• _WHAT THE TASK REQUIRES_:
The entries should be given again in full. Alter nothing.

Source records:
>>

Sp_154750_xahi, Sp_154811z6122, Sp_154841z6123, Sp_154841z6124, Sp_154841z6129, Sp_154841z6131, Sp_154841z6140, Sp_154841z6142, Sp_154841z6143, Sp_154841z6149, Sp_154841z6158, Sp_154841z6164, Sp_155270_iufk, Sp_155330_rqps, Sp_155371z6200, Sp_155480_iagh, Sp_155531z6204, Sp_155780_nyks, Sp_155860_sged, Sp_156101z6235, Sp_156101z6236, Sp_156101z6238, Sp_156101z6239, Sp_156101z6243, Sp_156101z6244,
Sp_156101z6245, Sp_156101z6246, Sp_156101z6247, Sp_156101z6248, Sp_156101z6253, Sp_156101z6254, Sp_156101z6255, Sp_156101z6264, Sp_156101z6272, Sp_156101z6273, Sp_156101z6274, Sp_156140_eqhq, Sp_156450_izyj, Sp_156681z6294, Sp_156700_cpow, Sp_156771z6298, Sp_157060_qjtp, Sp_157161z6322, Sp_157190_cdft, Sp_157341z6336, Sp_157341z6338, Sp_157341z6339, Sp_157341z6343, Sp_157341z6344, Sp_157350_hukt,
Sp_157351z6347, Sp_157351z6348, Sp_157351z6349, Sp_157351z6353, Sp_157351z6355, Sp_157351z6356, Sp_157361z6358, Sp_157361z6363, Sp_157361z6366, Sp_157361z6371, Sp_157361z6372, Sp_157361z6375, Sp_157361z6376, Sp_157361z6378, Sp_157361z6379, Sp_157361z6380, Sp_157361z6381, Sp_157361z6382, Sp_157361z6383, Sp_157361z6384, Sp_157361z6385, Sp_157390_gcto, Sp_157540_unnj, Sp_158310_zffm, Sp_158400_jtmy,
Sp_158590_ykrn, Sp_158640_wsok, Sp_158811z6458, Sp_158811z6459, Sp_158811z6460, Sp_158811z6464, Sp_158811z6475, Sp_158811z6506, Sp_158920_xttu, Sp_159050_jowg, Sp_159170_zgmm, Sp_159180_fpcn, Sp_159580_xikd, Sp_159721z6553, Sp_159941z6569, Sp_160250_wnxf, Sp_160621z6617, Sp_160711z6624, Sp_160900_eqah, Sp_160931z6635, Sp_161460_yazc, Sp_161550_iucq, Sp_161651z6664, Sp_161660_zqgd, Sp_161680_twzc,
Sp_161881z6676, Sp_162050_cedy, Sp_162390_snqy, Sp_162400_ydym, Sp_162460_epug, Sp_162480_epto, Sp_162670_hzuh, Sp_162671z6703, Sp_162901z6719, Sp_162960_ieoz, Sp_162971z6730, Sp_162971z6731, Sp_163060_ynmk, Sp_163130_haqn, Sp_163230_uazh, Sp_163320_dafh, Sp_163330_ptsq, Sp_163440_fyrr, Sp_163530_soak, Sp_163620_yutp, Sp_163760_tkwk, Sp_163811z6785, Sp_163811z6786, Sp_163811z6789, Sp_163811z6793,
Sp_163811z6794, Sp_163811z6798, Sp_163811z6800, Sp_163811z6810, Sp_163811z6812, Sp_163811z6815, Sp_163811z6817, Sp_163811z6818, Sp_163811z6821, Sp_163811z6824, Sp_163811z6825, Sp_163960_hucy, Sp_164060_uses, Sp_164281z6868, Sp_164281z6869, Sp_164281z6871, Sp_164281z6872, Sp_164281z6875, Sp_164281z6876, Sp_164281z6880, Sp_164281z6881, Sp_164281z6882, Sp_164281z6888, Sp_164281z6889, Sp_164281z6892,
Sp_164281z6893, Sp_164291z6900, Sp_164291z6901, Sp_164291z6903, Sp_164291z6907, Sp_164291z6910, Sp_164291z6913, Sp_164291z6915, Sp_164291z6917, Sp_164291z6919, Sp_164291z6920, Sp_164291z6922, Sp_164291z6925, Sp_164291z6929, Sp_164291z6930, Sp_164291z6934, Sp_164291z6935, Sp_164300_rugz, Sp_164301z6937, Sp_164301z6942, Sp_164301z6943, Sp_164301z6945, Sp_164301z6946, Sp_164301z6948, Sp_164301z6949,
Sp_164301z6950, Sp_164301z6952, Sp_164301z6953, Sp_164301z6954, Sp_164301z6957, Sp_164301z6969, Sp_164390_xyuj, Sp_164411z6978, Sp_164690_gadr, Sp_164781z7007, Sp_164781z7009, Sp_164781z7010, Sp_164781z7011, Sp_164781z7012, Sp_164781z7013, Sp_164781z7014, Sp_164781z7018, Sp_164781z7019, Sp_164781z7022, Sp_164781z7024, Sp_164781z7025, Sp_164781z7026, Sp_164781z7027, Sp_164791z7033, Sp_164791z7034,
Sp_164791z7036, Sp_164801z7040, Sp_164801z7041, Sp_164801z7042, Sp_164801z7043, Sp_164801z7044, Sp_164801z7045, Sp_164801z7046, Sp_164801z7047, Sp_164801z7049, Sp_164801z7050, Sp_164801z7053, Sp_164801z7056, Sp_164801z7057, Sp_164801z7058, Sp_164801z7060, Sp_164801z7063, Sp_164801z7066, Sp_164801z7067, Sp_164801z7069, Sp_164801z7071, Sp_164801z7072, Sp_164801z7073, Sp_164801z7085, Sp_164801z7095,
Sp_164801z7096, Sp_164801z7099, Sp_164801z7100, Sp_164801z7101, Sp_164801z7102, Sp_164801z7106, Sp_164801z7107, Sp_164801z7108, Sp_164801z7109, Sp_164801z7110, Sp_164801z7114, Sp_164801z7115, Sp_164801z7116, Sp_164801z7119, Sp_164801z7128, Sp_164801z7129, Sp_164801z7130, Sp_164801z7131, Sp_164811z7133, Sp_164920_emoj, Sp_165300_igti, Sp_165390_zaew, Sp_165460_uzxp, Sp_165720_otsh, Sp_165841z7188,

<<

• _OUTPUT FOR THIS TASK_:
Sp_154750_xahi, Sp_154811z6122, Sp_154841z6123, Sp_154841z6124, Sp_154841z6129, Sp_154841z6131, Sp_154841z6140, Sp_154841z6142, Sp_154841z6143, Sp_154841z6149, Sp_154841z6158, Sp_154841z6164, Sp_155270_iufk, Sp_155330_rqps, Sp_155371z6200, Sp_155480_iagh, Sp_155531z6204, Sp_155780_nyks, Sp_155860_sged, Sp_156101z6235, Sp_156101z6236, Sp_156101z6238, Sp_156101z6239, Sp_156101z6243, Sp_156101z6244,
Sp_156101z6245, Sp_156101z6246, Sp_156101z6247, Sp_156101z6248, Sp_156101z6253, Sp_156101z6254, Sp_156101z6255, Sp_156101z6264, Sp_156101z6272, Sp_156101z6273, Sp_156101z6274, Sp_156140_eqhq, Sp_156450_izyj, Sp_156681z6294, Sp_156700_cpow, Sp_156771z6298, Sp_157060_qjtp, Sp_157161z6322, Sp_157190_cdft, Sp_157341z6336, Sp_157341z6338, Sp_157341z6339, Sp_157341z6343, Sp_157341z6344, Sp_157350_hukt,
Sp_157351z6347, Sp_157351z6348, Sp_157351z6349, Sp_157351z6353, Sp_157351z6355, Sp_157351z6356, Sp_157361z6358, Sp_157361z6363, Sp_157361z6366, Sp_157361z6371, Sp_157361z6372, Sp_157361z6375, Sp_157361z6376, Sp_157361z6378, Sp_157361z6379, Sp_157361z6380, Sp_157361z6381, Sp_157361z6382, Sp_157361z6383, Sp_157361z6384, Sp_157361z6385, Sp_157390_gcto, Sp_157540_unnj, Sp_158310_zffm, Sp_158400_jtmy,
Sp_158590_ykrn, Sp_158640_wsok, Sp_158811z6458, Sp_158811z6459, Sp_158811z6460, Sp_158811z6464, Sp_158811z6475, Sp_158811z6506, Sp_158920_xttu, Sp_159050_jowg, Sp_159170_zgmm, Sp_159180_fpcn, Sp_159580_xikd, Sp_159721z6553, Sp_159941z6569, Sp_160250_wnxf, Sp_160621z6617, Sp_160711z6624, Sp_160900_eqah, Sp_160931z6635, Sp_161460_yazc, Sp_161550_iucq, Sp_161651z6664, Sp_161660_zqgd, Sp_161680_twzc,
Sp_161881z6676, Sp_162050_cedy, Sp_162390_snqy, Sp_162400_ydym, Sp_162460_epug, Sp_162480_epto, Sp_162670_hzuh, Sp_162671z6703, Sp_162901z6719, Sp_162960_ieoz, Sp_162971z6730, Sp_162971z6731, Sp_163060_ynmk, Sp_163130_haqn, Sp_163230_uazh, Sp_163320_dafh, Sp_163330_ptsq, Sp_163440_fyrr, Sp_163530_soak, Sp_163620_yutp, Sp_163760_tkwk, Sp_163811z6785, Sp_163811z6786, Sp_163811z6789, Sp_163811z6793,
Sp_163811z6794, Sp_163811z6798, Sp_163811z6800, Sp_163811z6810, Sp_163811z6812, Sp_163811z6815, Sp_163811z6817, Sp_163811z6818, Sp_163811z6821, Sp_163811z6824, Sp_163811z6825, Sp_163960_hucy, Sp_164060_uses, Sp_164281z6868, Sp_164281z6869, Sp_164281z6871, Sp_164281z6872, Sp_164281z6875, Sp_164281z6876, Sp_164281z6880, Sp_164281z6881, Sp_164281z6882, Sp_164281z6888, Sp_164281z6889, Sp_164281z6892,
Sp_164281z6893, Sp_164291z6900, Sp_164291z6901, Sp_164291z6903, Sp_164291z6907, Sp_164291z6910, Sp_164291z6913, Sp_164291z6915, Sp_164291z6917, Sp_164291z6919, Sp_164291z6920, Sp_164291z6922, Sp_164291z6925, Sp_164291z6929, Sp_164291z6930, Sp_164291z6934, Sp_164291z6935, Sp_164300_rugz, Sp_164301z6937, Sp_164301z6942, Sp_164301z6943, Sp_164301z6945, Sp_164301z6946, Sp_164301z6948, Sp_164301z6949,
Sp_164301z6950, Sp_164301z6952, Sp_164301z6953, Sp_164301z6954, Sp_164301z6957, Sp_164301z6969, Sp_164390_xyuj, Sp_164411z6978, Sp_164690_gadr, Sp_164781z7007, Sp_164781z7009, Sp_164781z7010, Sp_164781z7011, Sp_164781z7012, Sp_164781z7013, Sp_164781z7014, Sp_164781z7018, Sp_164781z7019, Sp_164781z7022, Sp_164781z7024, Sp_164781z7025, Sp_164781z7026, Sp_164781z7027, Sp_164791z7033, Sp_164791z7034,
Sp_164791z7036, Sp_164801z7040, Sp_164801z7041, Sp_164801z7042, Sp_164801z7043, Sp_164801z7044, Sp_164801z7045, Sp_164801z7046, Sp_164801z7047, Sp_164801z7049, Sp_164801z7050, Sp_164801z7053, Sp_164801z7056, Sp_164801z7057, Sp_164801z7058, Sp_164801z7060, Sp_164801z7063, Sp_164801z7066, Sp_164801z7067, Sp_164801z7069, Sp_164801z7071, Sp_164801z7072, Sp_164801z7073, Sp_164801z7085, Sp_164801z7095,
Sp_164801z7096, Sp_164801z7099, Sp_164801z7100, Sp_164801z7101, Sp_164801z7102, Sp_164801z7106, Sp_164801z7107, Sp_164801z7108, Sp_164801z7109, Sp_164801z7110, Sp_164801z7114, Sp_164801z7115, Sp_164801z7116, Sp_164801z7119, Sp_164801z7128, Sp_164801z7129, Sp_164801z7130, Sp_164801z7131, Sp_164811z7133, Sp_164920_emoj, Sp_165300_igti, Sp_165390_zaew, Sp_165460_uzxp, Sp_165720_otsh, Sp_165841z7188,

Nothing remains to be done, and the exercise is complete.